START SOURCE RECORDS

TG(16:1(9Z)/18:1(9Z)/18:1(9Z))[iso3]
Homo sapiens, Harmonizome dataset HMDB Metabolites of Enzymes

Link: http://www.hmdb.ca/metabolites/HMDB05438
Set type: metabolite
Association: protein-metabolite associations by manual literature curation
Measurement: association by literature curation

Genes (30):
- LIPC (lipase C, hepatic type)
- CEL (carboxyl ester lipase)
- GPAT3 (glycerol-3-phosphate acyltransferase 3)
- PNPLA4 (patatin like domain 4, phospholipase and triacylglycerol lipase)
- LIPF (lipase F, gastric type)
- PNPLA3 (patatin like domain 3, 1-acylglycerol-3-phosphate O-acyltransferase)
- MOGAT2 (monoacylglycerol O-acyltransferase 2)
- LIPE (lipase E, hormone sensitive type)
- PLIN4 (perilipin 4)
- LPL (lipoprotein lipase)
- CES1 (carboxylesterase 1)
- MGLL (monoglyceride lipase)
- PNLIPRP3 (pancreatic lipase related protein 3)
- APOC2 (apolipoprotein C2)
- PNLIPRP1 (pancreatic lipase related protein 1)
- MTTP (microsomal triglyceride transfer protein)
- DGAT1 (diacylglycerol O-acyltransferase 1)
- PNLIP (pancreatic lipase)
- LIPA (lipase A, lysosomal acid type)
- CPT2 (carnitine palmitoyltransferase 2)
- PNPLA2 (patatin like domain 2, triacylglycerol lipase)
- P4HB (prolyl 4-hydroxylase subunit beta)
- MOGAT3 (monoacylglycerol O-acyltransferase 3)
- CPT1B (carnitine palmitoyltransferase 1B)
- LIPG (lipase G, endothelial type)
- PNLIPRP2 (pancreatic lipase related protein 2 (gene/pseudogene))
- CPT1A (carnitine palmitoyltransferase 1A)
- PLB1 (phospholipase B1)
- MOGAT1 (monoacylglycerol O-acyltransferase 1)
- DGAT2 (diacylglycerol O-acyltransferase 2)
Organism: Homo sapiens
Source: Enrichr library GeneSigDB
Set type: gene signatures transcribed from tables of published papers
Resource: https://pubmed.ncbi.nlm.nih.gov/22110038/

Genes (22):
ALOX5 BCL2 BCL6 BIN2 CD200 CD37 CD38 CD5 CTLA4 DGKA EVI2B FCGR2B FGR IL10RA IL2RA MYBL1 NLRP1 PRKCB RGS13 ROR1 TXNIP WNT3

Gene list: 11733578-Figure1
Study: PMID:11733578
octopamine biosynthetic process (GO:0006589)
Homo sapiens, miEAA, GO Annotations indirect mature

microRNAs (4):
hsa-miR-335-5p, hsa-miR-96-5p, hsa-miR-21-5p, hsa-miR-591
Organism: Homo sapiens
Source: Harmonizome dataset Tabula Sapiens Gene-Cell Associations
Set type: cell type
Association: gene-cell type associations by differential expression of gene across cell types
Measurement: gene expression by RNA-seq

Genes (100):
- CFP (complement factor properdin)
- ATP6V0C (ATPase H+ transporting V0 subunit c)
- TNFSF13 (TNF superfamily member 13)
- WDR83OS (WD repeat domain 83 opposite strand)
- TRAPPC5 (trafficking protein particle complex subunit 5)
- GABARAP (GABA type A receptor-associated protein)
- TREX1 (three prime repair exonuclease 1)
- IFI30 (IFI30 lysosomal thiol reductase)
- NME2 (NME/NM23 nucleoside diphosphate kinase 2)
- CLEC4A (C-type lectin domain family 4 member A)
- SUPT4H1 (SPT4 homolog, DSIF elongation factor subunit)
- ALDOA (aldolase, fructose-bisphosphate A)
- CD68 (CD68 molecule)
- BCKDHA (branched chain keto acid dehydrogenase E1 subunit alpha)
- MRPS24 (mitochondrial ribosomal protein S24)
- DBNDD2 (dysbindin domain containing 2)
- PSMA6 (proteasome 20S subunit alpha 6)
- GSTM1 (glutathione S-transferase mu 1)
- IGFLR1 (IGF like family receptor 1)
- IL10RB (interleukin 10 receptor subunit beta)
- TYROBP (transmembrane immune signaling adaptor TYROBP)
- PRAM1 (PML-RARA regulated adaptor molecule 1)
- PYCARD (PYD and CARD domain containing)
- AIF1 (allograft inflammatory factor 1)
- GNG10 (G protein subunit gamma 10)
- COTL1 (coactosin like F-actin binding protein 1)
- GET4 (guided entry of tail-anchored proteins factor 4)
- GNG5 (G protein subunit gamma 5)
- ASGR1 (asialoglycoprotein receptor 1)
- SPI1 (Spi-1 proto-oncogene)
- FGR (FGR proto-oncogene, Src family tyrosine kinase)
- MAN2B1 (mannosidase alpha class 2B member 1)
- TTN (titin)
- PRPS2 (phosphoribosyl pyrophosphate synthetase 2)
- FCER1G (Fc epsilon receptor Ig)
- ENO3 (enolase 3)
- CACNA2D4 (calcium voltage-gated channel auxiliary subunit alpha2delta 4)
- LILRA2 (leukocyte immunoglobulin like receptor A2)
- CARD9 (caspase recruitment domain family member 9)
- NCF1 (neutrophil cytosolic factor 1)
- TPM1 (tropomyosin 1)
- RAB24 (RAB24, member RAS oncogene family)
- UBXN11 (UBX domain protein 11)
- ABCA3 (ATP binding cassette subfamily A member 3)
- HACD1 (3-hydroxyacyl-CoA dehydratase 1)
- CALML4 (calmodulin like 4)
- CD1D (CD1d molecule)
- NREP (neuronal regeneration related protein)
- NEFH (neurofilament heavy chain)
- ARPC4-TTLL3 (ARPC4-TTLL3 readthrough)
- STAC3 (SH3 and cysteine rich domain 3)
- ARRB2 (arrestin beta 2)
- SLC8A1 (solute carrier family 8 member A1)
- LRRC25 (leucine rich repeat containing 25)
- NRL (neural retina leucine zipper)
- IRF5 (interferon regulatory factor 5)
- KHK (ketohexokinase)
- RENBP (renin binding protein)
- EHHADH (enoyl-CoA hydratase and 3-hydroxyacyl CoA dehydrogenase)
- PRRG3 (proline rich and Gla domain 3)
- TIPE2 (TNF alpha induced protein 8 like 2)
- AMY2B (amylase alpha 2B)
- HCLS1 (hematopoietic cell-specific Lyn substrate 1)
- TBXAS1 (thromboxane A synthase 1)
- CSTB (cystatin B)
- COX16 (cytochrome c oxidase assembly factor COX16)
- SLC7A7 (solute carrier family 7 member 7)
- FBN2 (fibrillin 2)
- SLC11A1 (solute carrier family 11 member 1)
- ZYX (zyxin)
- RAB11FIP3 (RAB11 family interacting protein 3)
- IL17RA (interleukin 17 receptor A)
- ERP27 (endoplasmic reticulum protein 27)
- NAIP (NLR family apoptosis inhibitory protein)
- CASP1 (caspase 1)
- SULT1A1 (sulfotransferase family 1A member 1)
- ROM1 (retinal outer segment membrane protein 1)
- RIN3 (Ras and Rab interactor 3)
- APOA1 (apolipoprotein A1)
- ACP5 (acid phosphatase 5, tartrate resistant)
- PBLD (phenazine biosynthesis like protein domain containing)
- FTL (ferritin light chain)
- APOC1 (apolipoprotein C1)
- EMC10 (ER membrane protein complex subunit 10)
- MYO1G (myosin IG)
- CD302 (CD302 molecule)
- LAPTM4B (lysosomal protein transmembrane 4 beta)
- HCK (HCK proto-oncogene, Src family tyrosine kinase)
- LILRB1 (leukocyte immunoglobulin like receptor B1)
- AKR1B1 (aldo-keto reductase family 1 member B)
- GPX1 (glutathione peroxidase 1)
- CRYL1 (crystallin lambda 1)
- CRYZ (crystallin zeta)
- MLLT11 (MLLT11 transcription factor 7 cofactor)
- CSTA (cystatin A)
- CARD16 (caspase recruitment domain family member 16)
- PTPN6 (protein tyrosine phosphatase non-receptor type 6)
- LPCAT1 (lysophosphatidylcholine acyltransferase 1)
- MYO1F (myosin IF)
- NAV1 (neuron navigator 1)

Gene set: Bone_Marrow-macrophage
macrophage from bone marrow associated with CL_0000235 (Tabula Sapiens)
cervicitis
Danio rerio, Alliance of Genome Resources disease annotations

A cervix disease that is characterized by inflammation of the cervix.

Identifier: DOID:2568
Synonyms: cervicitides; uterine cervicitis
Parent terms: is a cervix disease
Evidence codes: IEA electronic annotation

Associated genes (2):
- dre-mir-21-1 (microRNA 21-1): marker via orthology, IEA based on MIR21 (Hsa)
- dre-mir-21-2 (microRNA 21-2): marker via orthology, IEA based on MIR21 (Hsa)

END SOURCE RECORDS

TASK REQUIREMENTS: Wherever a line of the listing above contains the string "beta", copy that line.

RESPONSE TO THIS EXERCISE:
- P4HB (prolyl 4-hydroxylase subunit beta)
- IL10RB (interleukin 10 receptor subunit beta)
- ARRB2 (arrestin beta 2)
- LAPTM4B (lysosomal protein transmembrane 4 beta)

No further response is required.